The problem:
Scan the records below for lines with the word "ADVS", then state how many you find and nothing else.

*****

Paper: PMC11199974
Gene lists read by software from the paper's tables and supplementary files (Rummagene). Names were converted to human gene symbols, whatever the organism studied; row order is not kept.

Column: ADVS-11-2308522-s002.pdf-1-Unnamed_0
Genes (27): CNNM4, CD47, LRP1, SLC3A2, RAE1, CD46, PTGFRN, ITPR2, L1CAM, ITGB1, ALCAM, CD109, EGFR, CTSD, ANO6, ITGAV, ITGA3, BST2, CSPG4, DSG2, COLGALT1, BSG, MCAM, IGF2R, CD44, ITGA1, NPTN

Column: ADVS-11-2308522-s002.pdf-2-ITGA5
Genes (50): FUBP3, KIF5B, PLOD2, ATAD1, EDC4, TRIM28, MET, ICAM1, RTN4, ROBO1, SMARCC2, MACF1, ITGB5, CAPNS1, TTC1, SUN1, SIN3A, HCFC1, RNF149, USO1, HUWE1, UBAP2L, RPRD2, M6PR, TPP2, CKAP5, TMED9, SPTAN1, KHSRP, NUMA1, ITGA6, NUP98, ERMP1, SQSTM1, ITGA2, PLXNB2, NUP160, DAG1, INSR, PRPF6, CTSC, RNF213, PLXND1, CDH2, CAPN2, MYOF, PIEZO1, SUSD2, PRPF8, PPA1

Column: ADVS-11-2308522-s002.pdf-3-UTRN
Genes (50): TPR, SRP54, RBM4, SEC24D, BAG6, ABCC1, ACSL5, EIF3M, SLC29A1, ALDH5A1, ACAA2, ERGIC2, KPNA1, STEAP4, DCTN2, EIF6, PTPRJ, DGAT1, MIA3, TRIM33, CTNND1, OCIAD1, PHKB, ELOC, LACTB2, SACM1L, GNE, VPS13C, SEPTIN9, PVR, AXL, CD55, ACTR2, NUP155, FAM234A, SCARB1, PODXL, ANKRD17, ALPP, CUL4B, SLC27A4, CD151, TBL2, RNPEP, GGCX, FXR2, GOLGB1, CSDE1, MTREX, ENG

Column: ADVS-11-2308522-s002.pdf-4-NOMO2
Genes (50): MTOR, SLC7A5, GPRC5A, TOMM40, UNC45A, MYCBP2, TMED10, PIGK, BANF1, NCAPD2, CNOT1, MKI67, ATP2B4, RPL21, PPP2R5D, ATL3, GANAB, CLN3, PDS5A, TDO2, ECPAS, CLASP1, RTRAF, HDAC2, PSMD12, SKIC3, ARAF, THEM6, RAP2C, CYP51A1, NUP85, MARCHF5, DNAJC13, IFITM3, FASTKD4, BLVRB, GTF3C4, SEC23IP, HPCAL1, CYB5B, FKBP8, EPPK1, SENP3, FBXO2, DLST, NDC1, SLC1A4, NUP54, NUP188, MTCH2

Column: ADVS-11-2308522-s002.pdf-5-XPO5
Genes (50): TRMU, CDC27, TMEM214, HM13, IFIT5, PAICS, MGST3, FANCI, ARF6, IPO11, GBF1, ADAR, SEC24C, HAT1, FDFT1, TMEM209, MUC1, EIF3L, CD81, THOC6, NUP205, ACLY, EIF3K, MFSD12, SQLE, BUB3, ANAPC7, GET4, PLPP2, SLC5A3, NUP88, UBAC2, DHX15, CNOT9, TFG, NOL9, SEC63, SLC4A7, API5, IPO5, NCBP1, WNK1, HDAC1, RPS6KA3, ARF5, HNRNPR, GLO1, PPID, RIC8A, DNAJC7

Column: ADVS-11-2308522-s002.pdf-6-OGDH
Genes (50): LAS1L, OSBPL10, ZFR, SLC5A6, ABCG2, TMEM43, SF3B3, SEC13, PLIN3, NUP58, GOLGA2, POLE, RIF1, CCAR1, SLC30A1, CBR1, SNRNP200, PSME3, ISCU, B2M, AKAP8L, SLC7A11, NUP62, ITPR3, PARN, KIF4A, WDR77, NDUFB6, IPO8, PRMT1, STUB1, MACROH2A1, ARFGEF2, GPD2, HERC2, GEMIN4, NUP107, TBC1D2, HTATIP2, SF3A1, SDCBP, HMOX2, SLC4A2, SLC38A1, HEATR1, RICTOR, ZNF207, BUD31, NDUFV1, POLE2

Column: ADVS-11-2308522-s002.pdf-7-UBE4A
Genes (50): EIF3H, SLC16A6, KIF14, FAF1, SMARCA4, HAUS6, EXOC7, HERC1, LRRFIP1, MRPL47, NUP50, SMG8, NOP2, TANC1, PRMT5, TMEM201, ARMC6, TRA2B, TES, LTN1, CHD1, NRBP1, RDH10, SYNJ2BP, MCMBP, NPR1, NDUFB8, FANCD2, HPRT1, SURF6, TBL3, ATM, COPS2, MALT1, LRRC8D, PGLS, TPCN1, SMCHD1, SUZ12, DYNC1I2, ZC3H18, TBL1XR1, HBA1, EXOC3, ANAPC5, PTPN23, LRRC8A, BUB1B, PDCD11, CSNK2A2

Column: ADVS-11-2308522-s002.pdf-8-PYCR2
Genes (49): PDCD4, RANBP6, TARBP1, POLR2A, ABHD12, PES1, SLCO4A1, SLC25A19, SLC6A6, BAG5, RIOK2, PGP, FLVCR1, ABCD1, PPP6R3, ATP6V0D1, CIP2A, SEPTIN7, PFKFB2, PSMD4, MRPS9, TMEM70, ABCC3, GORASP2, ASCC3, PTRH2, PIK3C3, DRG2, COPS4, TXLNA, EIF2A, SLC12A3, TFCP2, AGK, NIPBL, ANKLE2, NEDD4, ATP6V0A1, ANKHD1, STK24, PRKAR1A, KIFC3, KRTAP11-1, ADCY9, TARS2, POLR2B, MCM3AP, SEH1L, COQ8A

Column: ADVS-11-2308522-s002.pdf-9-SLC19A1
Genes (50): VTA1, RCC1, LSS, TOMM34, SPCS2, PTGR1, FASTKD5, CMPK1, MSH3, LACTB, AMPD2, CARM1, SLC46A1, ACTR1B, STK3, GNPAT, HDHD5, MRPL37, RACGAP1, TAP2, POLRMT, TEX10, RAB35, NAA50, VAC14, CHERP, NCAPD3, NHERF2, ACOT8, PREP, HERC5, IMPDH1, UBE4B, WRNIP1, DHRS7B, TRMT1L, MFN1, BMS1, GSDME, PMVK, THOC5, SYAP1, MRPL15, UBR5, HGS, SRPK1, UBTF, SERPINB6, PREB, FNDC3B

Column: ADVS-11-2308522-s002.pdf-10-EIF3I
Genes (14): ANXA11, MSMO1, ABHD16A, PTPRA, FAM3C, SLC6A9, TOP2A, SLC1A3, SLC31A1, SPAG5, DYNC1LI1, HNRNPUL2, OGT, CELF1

*****

Result:
10